**** EXTRACTED ENTRIES ****
Source: MiMeDB, the Microbial Metabolites Database

Reactions (main precursor => main product)
Sucrose => D-Glucose; enzyme: Maltodextrin glucosidase; found in 1 microbe, among them Escherichia coli; source PathBank
Maltotriose => D-Glucose; enzyme: Maltodextrin glucosidase; found in 1 microbe, among them Escherichia coli; source PathBank
Salicin 6-phosphate => β-D-glucose 1-phosphate; enzyme: 6-phospho-beta-glucosidase BglB; found in 1 microbe, among them Escherichia coli; source PathBank
N'-monoacetylchitobiose-6'-phosphate => Glucosamine; enzyme: 6-phospho-beta-glucosidase; found in 1 microbe, among them Escherichia coli; source PathBank
D-Fructose => Sucrose; enzyme: Glucosidase 2 subunit alpha; found in 1 microbe; source PathBank
alpha-D-Glucose => Glycogen; enzyme: Glucosidase 2 subunit alpha; found in 1 microbe; source PathBank
Dextrin => alpha-D-Glucose; enzyme: Glucosidase 2 subunit alpha; found in 1 microbe; source PathBank
D-Maltose => alpha-D-Glucose; enzyme: Glucosidase 2 subunit alpha; found in 1 microbe; source PathBank
alpha-D-Glucose => 1,3-beta-D-Glucan; enzyme: glucan 1,3-beta-glucosidase BGL2; found in 1 microbe; source PathBank

Reaction type: Carbohydrate hydrolysis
****
● YOUR INSTRUCTIONS:
Return the records in full. Omit nothing.

● WRITTEN RESPONSE:
Source: MiMeDB, the Microbial Metabolites Database

Reactions (main precursor => main product)
Sucrose => D-Glucose; enzyme: Maltodextrin glucosidase; found in 1 microbe, among them Escherichia coli; source PathBank
Maltotriose => D-Glucose; enzyme: Maltodextrin glucosidase; found in 1 microbe, among them Escherichia coli; source PathBank
Salicin 6-phosphate => β-D-glucose 1-phosphate; enzyme: 6-phospho-beta-glucosidase BglB; found in 1 microbe, among them Escherichia coli; source PathBank
N'-monoacetylchitobiose-6'-phosphate => Glucosamine; enzyme: 6-phospho-beta-glucosidase; found in 1 microbe, among them Escherichia coli; source PathBank
D-Fructose => Sucrose; enzyme: Glucosidase 2 subunit alpha; found in 1 microbe; source PathBank
alpha-D-Glucose => Glycogen; enzyme: Glucosidase 2 subunit alpha; found in 1 microbe; source PathBank
Dextrin => alpha-D-Glucose; enzyme: Glucosidase 2 subunit alpha; found in 1 microbe; source PathBank
D-Maltose => alpha-D-Glucose; enzyme: Glucosidase 2 subunit alpha; found in 1 microbe; source PathBank
alpha-D-Glucose => 1,3-beta-D-Glucan; enzyme: glucan 1,3-beta-glucosidase BGL2; found in 1 microbe; source PathBank

Reaction type: Carbohydrate hydrolysis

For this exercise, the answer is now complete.